**The problem**
Please write out exactly the lines of the data below from the line holding "Organism: Idiomarina loihiensis L2TR" through the line holding "NADP + DMAPP", and leave out the rest.

Stored entries:
KBase model GCF_000008465.1: Terpenoid backbone biosynthesis
Organism: Idiomarina loihiensis L2TR
12 reactions and 8 genes.
The model file names no subsystems; reactions are grouped by the subsystem or pathway that their identifiers have in BiGG, VMH, KEGG or MetaCyc.

- NADPH + H+ + 1-Hydroxy-2-methyl-2-butenyl 4-diphosphate -> H2O + NADP + DMAPP in the cytosol. dimethyallyl diphosphate:NADP+ oxidoreductase (EC 1.17.1.2), encoded by ispH [IL_RS05765].
- Isopentenyldiphosphate + DMAPP -> PPi + H+ + Geranyldiphosphate in the cytosol. Dimethylallyl-diphosphate:isopentenyl-diphosphate (EC 2.5.1.1), encoded by ispB [IL_RS02410] and IL_RS10975.
- Isopentenyldiphosphate + Geranyldiphosphate -> PPi + H+ + Farnesyldiphosphate in the cytosol. Geranyl-diphosphate:isopentenyl-diphosphate geranyltrans-transferase (EC 2.5.1.10), encoded by ispB [IL_RS02410] and IL_RS10975.
- Isopentenyldiphosphate + Farnesyldiphosphate -> PPi + H+ + Geranylgeranyl diphosphate in the cytosol. trans,trans-Farnesyl-diphosphate:isopentenyl-diphosphate farnesyltranstransferase (EC 2.5.1.29), encoded by ispB [IL_RS02410].
- 8 Isopentenyldiphosphate + Farnesyldiphosphate <-> 8 PPi + 8 H+ + Bactoprenyl diphosphate in the cytosol. Undecaprenyl diphosphate synthase (EC 2.5.1.31), encoded by uppS [IL_RS04285].
- NADP + 2-C-methyl-D-erythritol4-phosphate <-> NADPH + H+ + 1-deoxy-D-xylulose5-phosphate in the cytosol. 1-Deoxy-D-xylulose-5-phosphate isomeroreductase (EC 1.1.1.267), encoded by ispC [IL_RS04275].
- NADH + H+ + 1-Hydroxy-2-methyl-2-butenyl 4-diphosphate -> H2O + NAD + DMAPP in the cytosol. 1-hydroxy-2-methyl-2-(E)-butenyl 4-diphosphate reductase (dmpp) (EC 1.17.1.2), encoded by ispH [IL_RS05765].
- NADH + H+ + 1-Hydroxy-2-methyl-2-butenyl 4-diphosphate -> H2O + NAD + Isopentenyldiphosphate in the cytosol. isopentenyl-diphosphate:NAD+ oxidoreductase (EC 1.17.1.2), encoded by ispH [IL_RS05765].
- CTP + 2-C-methyl-D-erythritol4-phosphate <-> PPi + 4--cytidine5-diphospho-2-C-methyl-D-erythritol in the cytosol. CTP: 2-C-Methyl-D-erythritol 4-phosphate cytidylyltransferase (EC 2.7.7.60), encoded by ispD [IL_RS03825].
- ATP + 4--cytidine5-diphospho-2-C-methyl-D-erythritol <-> ADP + H+ + 2-phospho-4--cytidine5-diphospho-2-C-methyl-D-erythritol in the cytosol. ATP:4-(Cytidine 5'-diphospho)-2-C-methyl-D-erythritol 2-phosphotransferase (EC 2.7.1.148), encoded by ispE [IL_RS04715].
- 2-phospho-4--cytidine5-diphospho-2-C-methyl-D-erythritol <-> CMP + 2-C-methyl-D-erythritol2-4-cyclodiphosphate in the cytosol. 2-Phospho-4-(cytidine 5'-diphospho)-2-C-methyl-D-erythritol CMP-lyase (cyclizing) (EC 4.6.1.12), encoded by ispF [IL_RS03820].
- NADPH + H+ + 1-Hydroxy-2-methyl-2-butenyl 4-diphosphate -> H2O + NADP + Isopentenyldiphosphate in the cytosol. isopentenyl-diphosphate:NAD(P)+ oxidoreductase (EC 1.17.1.2), encoded by ispH [IL_RS05765].

Genes: ispH, ispB, ispC, ispF, ispE, ispD, IL_RS10975, uppS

**Solution**
Organism: Idiomarina loihiensis L2TR
12 reactions and 8 genes.
The model file names no subsystems; reactions are grouped by the subsystem or pathway that their identifiers have in BiGG, VMH, KEGG or MetaCyc.

- NADPH + H+ + 1-Hydroxy-2-methyl-2-butenyl 4-diphosphate -> H2O + NADP + DMAPP in the cytosol. dimethyallyl diphosphate:NADP+ oxidoreductase (EC 1.17.1.2), encoded by ispH [IL_RS05765].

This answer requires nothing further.